Large receptor reserve for cannabinoid actions in the central nervous system.
Academic Article
Overview
abstract
The receptor occupancy required to produce cannabinoid effects in the central nervous system was determined in both a neurochemical and a behavioral assay for cannabinoid actions.
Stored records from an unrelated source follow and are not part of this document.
## Ornithine biosynthesis, glutamate => ornithine (module M00028, complete in this genome)
Step 1: L-Glutamate => N-Acetyl-L-glutamate. Acetyl-CoA + L-Glutamate <=> CoA + N-Acetyl-L-glutamate (R00259, EC 2.3.1.1). Catalysed by glutamate N-acetyltransferase / amino-acid N-acetyltransferase: argJ (NMB2005); amino-acid N-acetyltransferase: argA (NMB1876).
Step 2: N-Acetyl-L-glutamate => N-Acetyl-L-glutamate 5-phosphate. ATP + N-Acetyl-L-glutamate <=> ADP + N-Acetyl-L-glutamate 5-phosphate (R02649, EC 2.7.2.8). Catalysed by acetylglutamate kinase: argB (NMB1074).
Step 3: N-Acetyl-L-glutamate 5-phosphate => N-Acetyl-L-glutamate 5-semialdehyde. N-Acetyl-L-glutamate 5-semialdehyde + Orthophosphate + NADP+ <=> N-Acetyl-L-glutamate 5-phosphate + NADPH + H+ (R03443, EC 1.2.1.38). Catalysed by N-acetyl-gamma-glutamyl-phosphate reductase: argC (NMB1787).
Step 4: N-Acetyl-L-glutamate 5-semialdehyde => N-Acetylornithine. N-Acetylornithine + 2-Oxoglutarate <=> N-Acetyl-L-glutamate 5-semialdehyde + L-Glutamate (R02283, EC 2.6.1.11). Catalysed by acetylornithine/N-succinyldiaminopimelate aminotransferase: argD.
Step 5: N-Acetylornithine => L-Ornithine. N-Acetylornithine + L-Glutamate <=> L-Ornithine + N-Acetyl-L-glutamate (R02282, EC 2.3.1.35). Catalysed by glutamate N-acetyltransferase / amino-acid N-acetyltransferase: argJ.

## Pentose phosphate pathway, non-oxidative phase, fructose-6P => ribose-5P (module M00007, complete in this genome)
Step 1: D-Fructose 6-phosphate + D-Glyceraldehyde 3-phosphate <=> D-Erythrose 4-phosphate + D-Xylulose 5-phosphate (R01067, EC 2.2.1.1). Catalysed by transketolase: tktA (NMB1457).
Step 2: D-Erythrose 4-phosphate + D-Fructose 6-phosphate <=> Sedoheptulose 7-phosphate + D-Glyceraldehyde 3-phosphate. Sedoheptulose 7-phosphate + D-Glyceraldehyde 3-phosphate <=> D-Erythrose 4-phosphate + D-Fructose 6-phosphate (R08575, EC 2.2.1.2). Catalysed by transaldolase: tal (NMB0351).
Step 3: Sedoheptulose 7-phosphate + D-Glyceraldehyde 3-phosphate <=> D-Ribose 5-phosphate + D-Xylulose 5-phosphate (R01641, EC 2.2.1.1). Catalysed by transketolase: tktA.
Step 4: D-Xylulose 5-phosphate <=> D-Ribulose 5-phosphate. D-Ribulose 5-phosphate <=> D-Xylulose 5-phosphate (R01529, EC 5.1.3.1). Catalysed by ribulose-phosphate 3-epimerase: rpe (NMB1244).
Step 5: D-Ribulose 5-phosphate <=> D-Ribose 5-phosphate. D-Ribose 5-phosphate <=> D-Ribulose 5-phosphate (R01056, EC 5.3.1.6). Catalysed by ribose 5-phosphate isomerase A: rpiA (NMB1511).

## Phenylalanine biosynthesis, chorismate => phenylpyruvate => phenylalanine (module M00024, complete in this genome)
Step 1: Chorismate <=> Prephenate (R01715, EC 5.4.99.5). Catalysed by chorismate mutase / prephenate dehydratase: pheA (NMB0446).
Step 2: Prephenate => Phenylpyruvate. Prephenate <=> Phenylpyruvate + H2O + CO2 (R01373, EC 4.2.1.51). Catalysed by chorismate mutase / prephenate dehydratase: pheA.
Step 3: Phenylpyruvate => L-Phenylalanine. L-Phenylalanine + 2-Oxoglutarate <=> Phenylpyruvate + L-Glutamate (R00694, EC 2.6.1.1, 2.6.1.57, 2.6.1.9). Catalysed by aspartate aminotransferase: aspC (NMB0540); histidinol-phosphate aminotransferase: hisC; aromatic-amino-acid transaminase: tyrB (NMB1678).

## Tyrosine biosynthesis, chorismate => HPP => tyrosine (module M00025, complete in this genome)
Step 1: Chorismate => Prephenate. Reaction R01715 (pheA), as in step 1 of module M00024.
Step 2: Prephenate => 3-(4-Hydroxyphenyl)pyruvate. Prephenate + NAD+ <=> 3-(4-Hydroxyphenyl)pyruvate + CO2 + NADH + H+ (R01728, EC 1.3.1.12). Catalysed by prephenate dehydrogenase: NMB0440.
Step 3: 3-(4-Hydroxyphenyl)pyruvate => L-Tyrosine. L-Tyrosine + 2-Oxoglutarate <=> 3-(4-Hydroxyphenyl)pyruvate + L-Glutamate (R00734, EC 2.6.1.1, 2.6.1.57, 2.6.1.9). Catalysed by aspartate aminotransferase: aspC; histidinol-phosphate aminotransferase: hisC; aromatic-amino-acid transaminase: tyrB.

In the neurochemical experiments, performed on superfused rat hippocampal slices, electrically evoked [3H]acetylcholine release was inhibited by the cannabinoid agonist, WIN 55212 to 2 with an EC50 of 0.005 microM and maximum effect of 79%. In parallel experiments examining binding of the radiolabeled CB1 antagonist [131I]AM 281 (N-(morpholin-4-yl)-5-(4-[131I]iodophenyl)-1-(2, 4-dichlorophenyl)-4-methyl-1H-pyrazole-3-carboxamide) to living hippocampal slices, WIN 55212 to 2 inhibited [131I]AM 281 binding with an EC50 of 1.3 microM. From these two sets of data it was determined that 50% of maximal inhibition of [3H]acetylcholine release in hippocampal slices occurs at a receptor occupancy of only 0.13% and 95% of maximal inhibition at a receptor occupancy of 7.5%, suggesting the presence of a receptor reserve that is large compared with other G protein-coupled receptor systems in the central nervous system. In behavioral experiments, WIN 55212 to 2 inhibited spontaneous locomotor activity in mice with an ED50 of 0.3 mg/kg, i. v. In in vivo binding experiments using [131I]AM 281, WIN 55212 to 2 failed to produce significant inhibition of radiotracer binding in the mouse brains, except at very high doses (10 mg/kg or greater, i. v.). By contrast, the CB1 antagonist SR 141716A (10 mg/kg, i.p.), completely abolished specific [131I]AM 281 binding. These experiments suggest that behavioral effects of cannabinoids, like neurochemical effects, are produced at very low receptor occupancy.